§ **Your instructions**: From the data that follows, copy every line holding the string "Phosphoenolpyruvate".

(Dataset items)
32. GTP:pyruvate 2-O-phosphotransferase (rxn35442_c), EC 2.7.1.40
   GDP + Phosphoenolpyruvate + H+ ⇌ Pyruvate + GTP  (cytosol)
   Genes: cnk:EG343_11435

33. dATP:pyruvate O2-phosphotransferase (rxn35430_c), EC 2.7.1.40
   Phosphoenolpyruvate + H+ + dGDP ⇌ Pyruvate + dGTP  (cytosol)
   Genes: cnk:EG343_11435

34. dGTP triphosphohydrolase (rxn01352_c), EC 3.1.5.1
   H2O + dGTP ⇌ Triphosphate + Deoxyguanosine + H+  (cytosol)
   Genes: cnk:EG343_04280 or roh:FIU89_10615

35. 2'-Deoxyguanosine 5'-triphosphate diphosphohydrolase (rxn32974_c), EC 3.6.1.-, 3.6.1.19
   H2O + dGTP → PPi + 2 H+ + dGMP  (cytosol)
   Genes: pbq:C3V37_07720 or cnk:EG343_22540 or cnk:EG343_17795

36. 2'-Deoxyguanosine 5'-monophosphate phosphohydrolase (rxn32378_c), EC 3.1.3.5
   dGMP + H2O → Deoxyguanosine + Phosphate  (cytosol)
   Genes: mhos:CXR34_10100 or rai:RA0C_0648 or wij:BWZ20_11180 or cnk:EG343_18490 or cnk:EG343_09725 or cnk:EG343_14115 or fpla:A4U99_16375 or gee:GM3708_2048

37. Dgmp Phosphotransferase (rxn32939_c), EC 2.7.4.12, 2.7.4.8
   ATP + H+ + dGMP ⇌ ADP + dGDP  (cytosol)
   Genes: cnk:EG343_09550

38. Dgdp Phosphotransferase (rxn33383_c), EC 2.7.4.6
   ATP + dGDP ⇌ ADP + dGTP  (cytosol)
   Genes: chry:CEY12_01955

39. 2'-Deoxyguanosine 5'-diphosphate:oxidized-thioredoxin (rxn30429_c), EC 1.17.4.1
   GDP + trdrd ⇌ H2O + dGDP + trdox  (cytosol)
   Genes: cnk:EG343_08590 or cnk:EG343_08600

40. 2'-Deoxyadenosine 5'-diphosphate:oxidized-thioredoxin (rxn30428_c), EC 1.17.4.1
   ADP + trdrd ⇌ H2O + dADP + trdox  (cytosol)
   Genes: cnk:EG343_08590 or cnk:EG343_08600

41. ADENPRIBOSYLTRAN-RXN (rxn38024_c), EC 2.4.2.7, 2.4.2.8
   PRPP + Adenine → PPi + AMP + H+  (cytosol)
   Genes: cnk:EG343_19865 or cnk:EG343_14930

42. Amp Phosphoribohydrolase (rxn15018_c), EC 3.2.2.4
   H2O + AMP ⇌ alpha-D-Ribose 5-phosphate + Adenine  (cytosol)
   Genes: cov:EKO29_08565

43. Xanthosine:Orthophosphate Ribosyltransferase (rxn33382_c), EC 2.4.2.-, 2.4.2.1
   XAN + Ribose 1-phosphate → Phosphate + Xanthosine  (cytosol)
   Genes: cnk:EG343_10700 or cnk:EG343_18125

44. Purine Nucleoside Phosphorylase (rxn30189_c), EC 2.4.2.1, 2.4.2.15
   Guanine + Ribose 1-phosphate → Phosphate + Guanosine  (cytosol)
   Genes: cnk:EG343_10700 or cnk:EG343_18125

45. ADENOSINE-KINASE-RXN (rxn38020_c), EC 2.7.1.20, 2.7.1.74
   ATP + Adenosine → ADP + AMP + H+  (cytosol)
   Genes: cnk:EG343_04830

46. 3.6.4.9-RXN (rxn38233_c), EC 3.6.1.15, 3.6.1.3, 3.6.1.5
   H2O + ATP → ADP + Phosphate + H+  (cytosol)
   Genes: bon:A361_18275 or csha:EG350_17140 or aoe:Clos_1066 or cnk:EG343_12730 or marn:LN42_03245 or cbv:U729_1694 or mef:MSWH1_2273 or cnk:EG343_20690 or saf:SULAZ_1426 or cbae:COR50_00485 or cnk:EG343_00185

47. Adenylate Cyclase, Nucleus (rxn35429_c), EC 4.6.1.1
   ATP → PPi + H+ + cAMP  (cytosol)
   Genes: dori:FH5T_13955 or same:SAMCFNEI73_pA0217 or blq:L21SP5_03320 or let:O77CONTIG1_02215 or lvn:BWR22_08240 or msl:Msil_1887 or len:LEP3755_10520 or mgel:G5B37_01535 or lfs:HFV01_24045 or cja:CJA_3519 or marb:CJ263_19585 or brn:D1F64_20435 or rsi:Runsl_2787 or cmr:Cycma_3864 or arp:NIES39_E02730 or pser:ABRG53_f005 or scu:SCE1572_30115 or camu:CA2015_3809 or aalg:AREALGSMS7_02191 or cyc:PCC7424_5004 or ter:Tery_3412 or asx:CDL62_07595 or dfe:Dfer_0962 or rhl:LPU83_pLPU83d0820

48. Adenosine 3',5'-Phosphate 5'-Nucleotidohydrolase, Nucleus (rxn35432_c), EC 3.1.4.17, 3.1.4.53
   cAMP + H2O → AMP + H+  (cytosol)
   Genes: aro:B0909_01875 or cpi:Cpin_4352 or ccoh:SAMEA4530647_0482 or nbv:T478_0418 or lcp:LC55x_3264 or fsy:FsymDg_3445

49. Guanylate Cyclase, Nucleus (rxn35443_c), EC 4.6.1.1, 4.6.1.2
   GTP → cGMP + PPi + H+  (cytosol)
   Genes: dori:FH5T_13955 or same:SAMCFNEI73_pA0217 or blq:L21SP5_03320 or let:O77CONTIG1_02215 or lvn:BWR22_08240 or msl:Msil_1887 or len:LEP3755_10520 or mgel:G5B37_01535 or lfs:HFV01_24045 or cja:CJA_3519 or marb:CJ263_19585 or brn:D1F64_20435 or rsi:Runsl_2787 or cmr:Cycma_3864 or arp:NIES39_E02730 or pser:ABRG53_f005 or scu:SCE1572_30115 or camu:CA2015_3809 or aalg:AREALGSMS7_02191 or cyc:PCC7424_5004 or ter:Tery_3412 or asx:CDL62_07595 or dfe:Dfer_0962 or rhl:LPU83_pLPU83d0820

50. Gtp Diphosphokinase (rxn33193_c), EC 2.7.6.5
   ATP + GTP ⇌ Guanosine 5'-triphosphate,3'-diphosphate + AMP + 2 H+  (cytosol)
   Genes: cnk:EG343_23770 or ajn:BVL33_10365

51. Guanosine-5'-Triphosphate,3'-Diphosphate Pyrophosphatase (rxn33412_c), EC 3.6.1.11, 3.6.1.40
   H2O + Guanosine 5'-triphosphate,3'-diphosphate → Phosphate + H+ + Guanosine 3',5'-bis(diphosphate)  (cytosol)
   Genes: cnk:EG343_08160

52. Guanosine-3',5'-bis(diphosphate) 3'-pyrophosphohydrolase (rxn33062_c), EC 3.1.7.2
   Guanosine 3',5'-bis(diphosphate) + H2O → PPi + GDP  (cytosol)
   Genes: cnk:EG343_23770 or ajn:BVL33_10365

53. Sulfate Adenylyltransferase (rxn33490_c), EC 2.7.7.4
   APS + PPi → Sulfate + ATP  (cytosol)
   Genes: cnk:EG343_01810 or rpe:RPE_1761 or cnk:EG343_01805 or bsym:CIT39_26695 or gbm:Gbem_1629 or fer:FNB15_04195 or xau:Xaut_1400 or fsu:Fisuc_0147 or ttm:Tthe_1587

§ **Expected output**:
   GDP + Phosphoenolpyruvate + H+ ⇌ Pyruvate + GTP  (cytosol)
   Phosphoenolpyruvate + H+ + dGDP ⇌ Pyruvate + dGTP  (cytosol)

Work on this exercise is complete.